Dans cet élan, la Kundé d’Or 2004 évoque aussi ses inquiétudes dans ‘’Miri’’. « J’attire l’attention sur notre monde affaibli, amaigri, malade. C’est une chanson imagée et chargée de symboles pour décrire combien le monde se porte mal et continuera de se porter de plus en plus mal tant que l’humain ne changera pas son comportement et ses dérives. Si l’humain ne change pas, le monde ne guérira plus jamais », alerte l’artiste.

Outre les regrets de la chanteuse devant les dérives de notre monde de plus en plus basé sur le matériel, l’opus dont les critiquent saluent la maturité, aborde d’autres thèmes plus gais et louables comme Dieu (Barika), le travail (Bara), l’amour (Viens dans mes bras), la famille (Binbinbin et N’Dogo)… La nouvelle œuvre d’Amiy Méria comprend 10 titres chantés en dioula, bambara, dafing et français. Les arrangements ont été assurés par Sam Etienne Zongo et Seydou Koïta.

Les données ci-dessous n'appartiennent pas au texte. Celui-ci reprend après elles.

Column: NIHMS2000751-supplement-2.xlsx-Sheet1-Human_gene_name
Genes (1379): AAAS, AACS, AARS1, AARS2, AATF, ABCD3, ABCE1, ABRAXAS1, ACAA1, ACAA2, ACACA, ACACB, ACAD9, ACADL, ACADM, ACADS, ACADSB, ACADVL, ACAT1, ACIN1, ACLY, ACO2, ACOT7, ACOT9, ACP1, ACSF2, ACSF3, ACSL3, ACTB, ACTBL2, ACTC1, ACTG1, ACTL6A, ACTN1, ACTN2, ACTN4, ADNP, ADRM1, ADSS2, AGPS, AHCTF1, AHCY, AHDC1, AHNAK, AIFM1, AIMP1, AKR1B1, ALDH18A1, ALDH1L2, ALDH2, ALDH6A1, ALDOA, ALYREF, ANAPC1, ANAPC2, ANLN, ANP32A, ANP32B, ANP32E, ANXA1, ANXA2, ANXA3, ANXA5, ANXA6, AP1B1, AP2A1, AP2A2, AP2B1, AP3D1, APEX1, APEX2, API5, APLF, APTX, AQR, ARCN1, ARIH1, ARPC2, ASNS, ATAD2, ATAD2B, ATAD3A, ATAD5, ATF7IP, ATIC, ATM, ATP2A2, ATP5F1A, ATP5F1B, ATP5PB, ATP5PO, ATP6V1A, ATP6V1B2, ATR, ATRX, ATXN10, AURKB, BAG6, BARD1, BAZ1A, BAZ1B, BAZ2B, BCAS2, BCLAF1, BEND3, BLM, BMS1, BNC2, BOP1, BRAT1, BRCA1, BRD2, BRD3, BRD4, BRIP1, BTAF1, BUB3, BUD31, BYSL, BZW1, C1QBP, CAD, CALD1, CALR, CAND1, CAND2, CANX, CAPRIN1, CARM1, CAT, CBX1, CBX2, CBX3, CBX5, CCAR1, CCAR2, CCNA2, CCNH, CCT2, CCT3, CCT4, CCT5, CCT6A, CCT7, CCT8, CD2AP, CDC37, CDC45, CDC5L, CDC73, CDCA5, CDCA7, CDCA7L, CDCA8, CDK1, CDK11B, CDK2, CDK7, CDK9, CDKN2A, CDYL, CEBPB, CEBPZ, CELF1, CENPC, CENPI, CENPV, CFDP1, CFL1, CHAF1A, CHAF1B, CHAMP1, CHCHD3, CHD1, CHD3, CHD4, CHD5, CHD6, CHD8, CHERP, CHRAC1, CHTF18, CHTOP, CKAP4, CLIC1, CLPX, CLSPN, CLTC, CMAS, CMPK1, CMTR1, CNN3, CNOT1, CNOT12, COL1A1, COL1A2, COLGALT1, COPA, COPB1, COPB2, COPG1, COPS2, COPS3, COPS4, CORO1C, CPNE1, CPNE3, CPNE5, CPOX, CPSF2, CPSF3, CPSF6, CPSF7, CPT2, CRIP1, CRNKL1, CROCC, CS, CSE1L, CSNK1A1, CSNK2A1, CSTF1, CTBP1, CTBP2, CTC1, CTDSPL2, CTNNA1, CTNNA2, CTNNB1, CTNNBL1, CTNND1, CTR9, CUL1, CUL4A, CUL4B, CUL5, CUX1, CWC22, CWC27, CWF19L1, CYFIP1, CYP51A1, DAP3, DARS1, DAXX, DAZAP1, DBT, DCLK1, DCLRE1A, DDB1, DDOST, DDX1, DDX17, DDX18, DDX21, DDX23, DDX24, DDX27, DDX31, DDX39A, DDX39B, DDX3X, DDX42, DDX46, DDX47, DDX5, DDX51, DDX52, DDX54, DDX56, DDX59, DDX6, DECR1, DEK, DHCR24, DHX15, DHX16, DHX36, DHX38, DHX9, DIDO1, DIS3, DKC1, DLAT, DLD, DLST, DNAH9, DNAJA1, DNAJA2, DNAJA3, DNAJC7, DNAJC8, DNAJC9, DNMT1, DNMT3A, DNPEP, DNTTIP2, DPF2, DRG1, DSCC1, DSP, DSTN, DTL, DUS3L, DYNC1H1, DYNLL1, EBNA1BP2, ECHS1, ECI1, ECPAS, ECT2, EDC4, EED, EEF1A1, EEF1A2, EEF1D, EEF1G, EEF2, EFTUD2, EHD4, EHMT1, EHMT2, EIF2S1, EIF2S2, EIF2S3, EIF3A, EIF3B, EIF3C, EIF3E, EIF3F, EIF3H, EIF3I, EIF3L, EIF4A1, EIF4A3, EIF4B, EIF4G1, EIF4H, EIF5A, ELAC2, ELAVL1, ELOA, EMD, ENO1, EP400, EPRS1, ESD, ESF1, ETF1, ETFB, EWSR1, EXO1, EXOSC10, EXOSC6, EZR, FADS2, FAM111A, FAM50A, FAN1, FANCA, FANCD2, FANCG, FANCI, FASN, FASTKD4, FASTKD5, FBL, FBLN2, FDPS, FEN1, FH, FKBP4, FKBP8, FLNA, FLNB, FLNC, FN1, FOXK1, FOXK2, FOXP1, FOXP4, FRG1, FRMD8, FSCN1, FTL, FTO, FTSJ3, FUBP1, FUBP3, FUS, FXR1, G3BP1, GALK2, GAPDH, GART, GATA6, GATAD2A, GATAD2B, GCAT, GCDH, GDI2, GFM1, GFM2, GINS1, GINS3, GINS4, GLS, GLUD1, GLYR1, GMPS, GNL1, GNL2, GNL3, GOT2, GPD2, GPI, GPT2, GRPEL1, GRWD1, GSN, GSTP1, GTF2B, GTF2E1, GTF2E2, GTF2F1, GTF2I, GTF3C1, GTF3C4, GTPBP4, H1-0, H1-1, H1-10, H1-2, H1-3, H1-4, H1-5, H1-6, H2AC1, H2AC21, H2AC4, H2AX, H2AZ2, H2BC1, H2BC10, H2BC11, H2BC15, H2BC17, H2BC18, H2BC3, H2BC5, H3C4, H4C15, HADH, HADHA, HADHB, HAT1, HCFC1, HDAC1, HDAC2, HDGF, HDGFL2, HDLBP, HEATR1, HEATR3, HELLS, HIBADH, HIBCH, HINT1, HIRA, HIRIP3, HMBOX1, HMG20A, HMGA2, HMGB1, HMGB2, HMGCS1, HMGN1, HMGN2, HNRNPA0, HNRNPA1, HNRNPA2B1, HNRNPA3, HNRNPAB, HNRNPC, HNRNPD, HNRNPDL, HNRNPF, HNRNPH1, HNRNPH2, HNRNPK, HNRNPL, HNRNPLL, HNRNPM, HNRNPR, HNRNPU, HNRNPUL1, HNRNPUL2, HP1BP3, HSD17B10, HSP90AA1, HSP90AB1, HSP90B1, HSPA1A, HSPA1L, HSPA2, HSPA4, HSPA5, HSPA8, HSPA9, HSPB1, HSPD1, HSPG2, HSPH1, IARS1, IARS2, IDH2, IFI16, IFRD1, IK, ILF2, ILF3, ILKAP, IMMT, IMPDH2, INCENP, INTS1, INTS11, INTS12, INTS13, INTS14, INTS2, INTS3, INTS4, INTS5, INTS6, INTS7, IPO4, IPO5, IPO7, IPO9, IRF2BP1, IRF2BP2, IRF2BPL, ITIH2, JUP, KARS1, KDM1A, KDM2A, KDM3A, KDM5A, KHDRBS1, KHSRP, KIF20B, KIF22, KIF23, KIF2A, KIF2C, KIF4A, KIFC1, KMT2B, KPNA2, KPNA3, KPNA6, KPNB1, KRT1, KRT13, KRT14, KRT15, KRT16, KRT17, KRT19, KRT2, KRT20, KRT4, KRT5, KRT6A, KRT7, KRT71, KRT72, KRT73, KRT74, KRT75, KRT76, KRT77, KRT79, KRT8, KRT84, KSR2, KXD1, LAMA5, LAMB1, LAMB2, LAMC1, LAP3, LARP7, LBR, LCOR, LDHA, LDHB, LDHC, LEMD3, LGALS1, LIG1, LIG3, LIG4, LMNA, LMNB1, LMNB2, LONP1, LPP, LRPPRC, LRRC59, LRWD1, LTBP1, LUC7L, LUC7L2, LUC7L3, LYAR, MACROH2A1, MACROH2A2, MAD1L1, MAOA, MAP4, MAPK1, MAPK3, MAPRE1, MAT2A, MATR3, MBD3, MBNL2, MCCC1, MCCC2, MCM10, MCM2, MCM3, MCM4, MCM5, MCM6, MCM7, MCMBP, MCPH1, MDC1, MDH2, MDN1, MED12, MED16, MED24, MEPCE, METAP1, MFAP1, MKI67, MLEC, MLH1, MMS22L, MMUT, MNAT1, MOGS, MORC2, MORC3, MORF4L1, MORF4L2, MPHOSPH8, MPST, MRE11, MRPL15, MRPL37, MRPL39, MRPL4, MRPS27, MRPS30, MRPS31, MRPS35, MRPS5, MRPS9, MSH2, MSH3, MSH6, MSN, MT-CO2, MTA1, MTA2, MTA3, MTAP, MTHFD1, MTHFD1L, MTREX, MYBBP1A, MYEF2, MYH10, MYH11, MYH9, MYL12B, MYL6, MYL6B, MYO1C, MYOF, NAA15, NACA, NACC1, NANS, NARS1, NASP, NAT10, NBN, NCAPD2, NCAPG, NCAPG2, NCAPH, NCAPH2, NCBP1, NCOA5, NCOR2, NDC1, NDUFS1, NEDD4, NEDD4L, NEDD8, NEFH, NELFA, NELFB, NELFCD, NELFE, NFIB, NFIC, NFIX, NFKB2, NHERF1, NHP2, NID1, NIFK, NIPBL, NLE1, NME1, NME2, NNT, NOC2L, NOC3L, NOC4L, NOL6, NOL7, NOL9, NOLC1, NONO, NOP14, NOP2, NOP53, NOP56, NOP58, NOP9, NPM1, NRDC, NSD2, NSD3, NSMCE3, NSMCE4A, NSUN2, NT5DC2, NUCKS1, NUCLEOLIN, NUMA1, NUP107, NUP133, NUP153, NUP155, NUP160, NUP188, NUP205, NUP214, NUP35, NUP43, NUP50, NUP54, NUP88, NUP93, NUP98, NUSAP1, NVL, NXF1, NXN, OAT, OGDH, OGDHL, OGT, ORC1, ORC2, ORC3, OSTC, OTUB1, OXCT1, P4HB, PA2G4, PABPC1, PABPC4, PABPN1, PAFAH1B2, PAICS, PARG, PARP1, PARP2, PARPBP, PBRM1, PBX1, PBX2, PC, PCBP1, PCBP2, PCBP4, PCCA, PCCB, PCK2, PCLAF, PCNA, PCOLCE, PCYT1A, PDAP1, PDCD11, PDCD6IP, PDHA1, PDHB, PDIA3, PDK1, PDK3, PDLIM5, PDLIM7, PDS5A, PDS5B, PDZD2, PEBP1, PEG3, PES1, PFAS, PFN1, PGD, PGK1, PGK2, PHAX, PHB1, PHB2, PHF14, PHF3, PHGDH, PHIP, PIAS1, PIAS2, PIAS4, PICALM, PIN1, PITRM1, PKLR, PKM, PLAA, PLEC, PLK1, PML, PMPCA, PMS1, PMS2, PNKP, POGZ, POLA1, POLA2, POLB, POLD1, POLD2, POLD3, POLE, POLE2, POLE3, POLH, POLR2A, POLR2B, POLR2C, POM121, POP1, PPA1, PPAN, PPIA, PPM1G, PPP1CA, PPP1CB, PPP1CC, PPP1R10, PPP1R8, PPP2R1A, PPP2R1B, PPP2R5C, PPP2R5D, PPWD1, PRC1, PRDX1, PRDX2, PRDX3, PRDX6, PREP, PRIM1, PRIM2, PRKACA, PRKAR1A, PRKCI, PRMT1, PRPF19, PRPF3, PRPF31, PRPF4, PRPF40A, PRPF6, PRPF8, PSIP1, PSMA1, PSMA3, PSMA4, PSMA6, PSMA7, PSMB4, PSMB6, PSMC1, PSMC2, PSMC3, PSMC4, PSMC5, PSMC6, PSMD1, PSMD11, PSMD13, PSMD2, PSMD3, PSMD4, PSMD5, PSMD7, PSME3, PSPC1, PTBP1, PTBP3, PTCD3, PUF60, PUM3, PUS7, PWP2, PYCR2, RAB10, RAB7A, RAC1, RACGAP1, RACK1, RAD18, RAD21, RAD50, RAE1, RALY, RAN, RANBP1, RANBP2, RANGAP1, RARS1, RAVER1, RBBP4, RBBP7, RBFOX2, RBM14, RBM15, RBM17, RBM19, RBM22, RBM25, RBM26, RBM28, RBM3, RBM39, RBM4, RBMX, RBMXL1, RBPJ, RCC1, RCC2, RCL1, RCOR1, RECQL, RECQL5, RFC1, RFC2, RFC3, RFC4, RFC5, RGS10, RHOC, RIF1, RMI1, RNASEH2A, RNASEH2B, RNF2, RNF20, RNF213, RNH1, RNPS1, RPA1, RPA2, RPA3, RPF2, RPL10, RPL10A, RPL11, RPL12, RPL13, RPL13A, RPL14, RPL15, RPL17, RPL18, RPL18A, RPL19, RPL21, RPL22, RPL23, RPL23A, RPL24, RPL26, RPL27, RPL27A, RPL28, RPL29, RPL3, RPL30, RPL32, RPL34, RPL35, RPL35A, RPL36A, RPL3L, RPL4, RPL5, RPL6, RPL7, RPL7A, RPL7L1, RPL8, RPL9, RPLP0, RPN1, RPP30, RPP38, RPRD1B, RPS10, RPS11, RPS13, RPS14, RPS15A, RPS16, RPS17, RPS19, RPS2, RPS20, RPS23, RPS24, RPS25, RPS27, RPS27A, RPS29, RPS3, RPS3A, RPS4Y1, RPS5, RPS6, RPS6KA4, RPS7, RPS8, RPS9, RPSA, RRBP1, RRP12, RRP1B, RRP9, RRS1, RSF1, RSL1D1, RTCA, RTCB, RTEL1, RTF1, RUVBL1, RUVBL2, S100A11, SAE1, SAFB, SAMHD1, SAMM50, SAP130, SARDH, SARNP, SART1, SART3, SBNO1, SCAF11, SCAF8, SCD, SCP2, SDHA, SEC23B, SEC31A, SEH1L, SENP3, SEPHS1, SEPTIN11, SEPTIN2, SEPTIN7, SEPTIN8, SEPTIN9, SERBP1, SERPINB4, SERPINH1, SET, SETX, SF1, SF3A1, SF3A3, SF3B1, SF3B2, SF3B3, SFPQ, SFR1, SGO1, SHMT2, SIMC1, SIN3A, SLC25A12, SLC25A3, SLC25A4, SLC25A5, SLF1, SLF2, SLTM, SMAD2, SMARCA1, SMARCA2, SMARCA4, SMARCA5, SMARCAD1, SMARCAL1, SMARCB1, SMARCC1, SMARCC2, SMARCD1, SMARCD2, SMARCE1, SMC1A, SMC2, SMC3, SMC4, SMC5, SMC6, SMCHD1, SMPD4, SMTN, SND1, SNRNP200, SNRNP70, SNRPB, SNRPD3, SNRPE, SNU13, SNW1, SP3, SPART, SPTBN1, SQSTM1, SRBD1, SRM, SRP14, SRRM1, SRRT, SRSF1, SRSF10, SRSF11, SRSF2, SRSF3, SRSF5, SRSF6, SRSF7, SSB, SSBP1, SSRP1, STAG1, STAG2, STIP1, STMN1, STOML2, STRAP, STT3A, SUB1, SUCLA2, SUCLG1, SUCLG2, SUMO1, SUMO2, SUMO3, SUN1, SUN2, SUPT16H, SUPT5H, SUPT6H, SUPV3L1, SUV39H1, SUZ12, SYMPK, SYNCRIP, TAF15, TALDO1, TARDBP, TARS1, TARS2, TCEA1, TCERG1, TCP1, TDP1, TEAD4, TERF2, TERF2IP, TEX10, TGM2, THBS1, THOC1, THOC2, THRAP3, THUMPD1, TIMELESS, TIMM44, TJP1, TJP2, TKT, TLE3, TLK1, TLK2, TLN1, TLN2, TMCO1, TMEM214, TMPO, TMTC3, TNPO1, TNPO3, TOMM34, TOMM70, TONSL, TOP1, TOP2A, TOP2B, TOP3A, TOPBP1, TOR1AIP1, TP53, TP53BP1, TPI1, TPM1, TPM3, TPR, TPT1, TPX2, TRA2A, TRA2B, TRAP1, TRIM27, TRIM28, TRIM33, TRIM5, TRIP12, TRMT1, TRMT10C, TRMT2A, TRRAP, TSEN34, TSLIG3B, TSR1, TTLL12, TUBA1A, TUBA1B, TUBA1C, TUBA8, TUBB, TUBB2A, TUBB2B, TUBB3, TUBB4A, TUBB4B, TUBB6, TUFM, TXN, TXNDC5, TXNL1, TXNRD1, U2AF1, U2AF2, U2SURP, UBA1, UBA2, UBB, UBE2I, UBE2N, UBE4B, UBLCP1, UBR5, UBTF, UFD1, UGDH, UHRF1, UHRF2, UIMC1, UMPS, UNG, UPF1, UQCRC2, USP1, USP15, USP37, USP39, USP48, USP5, USP7, UTP14A, UTP14C, UTP15, UTP20, UTP3, UTP6, VARS1, VCL, VCP, VDAC2, VEZF1, VIM, VRK1, VWA8, WAPL, WBP11, WDHD1, WDR1, WDR3, WDR36, WDR46, WDR48, WDR5, WDR70, WIZ, WRN, WT1, XAB2, XPA, XPO1, XPO5, XRCC1, XRCC5, XRCC6, XRN2, YEATS2, YLPM1, YTHDC1, YWHAB, YWHAE, YWHAG, YWHAH, YWHAZ, ZC3H11A, ZC3H4, ZFR, ZHX2, ZNF22, ZNF326, ZNF384, ZNF462, ZNF512, ZNF512B, ZNF516, ZNF518B, ZNF638, ZNF644, ZNF729, ZNF865, ZRANB2, ZRANB3, ZSCAN21, ZYX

Après un long silence discographique, cette publication vient ponctuer les 30 ans de carrière de la chanteuse, déjà distinguée Chevalier dans l’ordre du mérite burkinabè et Ambassadrice de la paix. Et la diva mandingue n’est pas prête de s’arrêter. « Je vois ma carrière comme un parcours du combattant qui ne va jamais s’arrêter tant que je serai toujours sur scène », soutient-elle. C’est dire qu’elle entame ses trois décennies musicales avec enthousiasme et détermination. « Si je me réfère au fait que la vie est faite de haut et de bas, je comprends aisément que la musique n’échappe pas à cette vision des choses, donc je n’ai aucune raison de me plaindre. Au contraire, je rends grâce à Dieu pour ces 30 années et je lui dis merci », reconnaît l’une des meilleures voix du Faso.

A la question de savoir s’il y a des choses qu’elle aurait aimé faire et qu’elle n’a pas réussi à faire, la native de Gaoua (commune urbaine de la province du Poni, dans la région du Sud-Ouest au Burkina Faso) est évasive et un brin philosophe. « Dans la vie, on ne doit pas tout faire. Même si on le peut, l’essentiel est d’essayer de rester fidèle à ses valeurs et à ses principes. Ce sont des choses qui, pour moi, ne se négocient pas », dit l’ancienne élève du Lycée Ouezzin Coulibaly de Bobo-Dioulasso.

Son parcours artistique est riche de 8 albums et de nombreuses récompenses. Nominée en 2000 et 2008 aux Koras Music Awards, Amity Méria a été désignée Kundé D’Or (2004), le trophée de musique le plus convoité au Burkina Faso.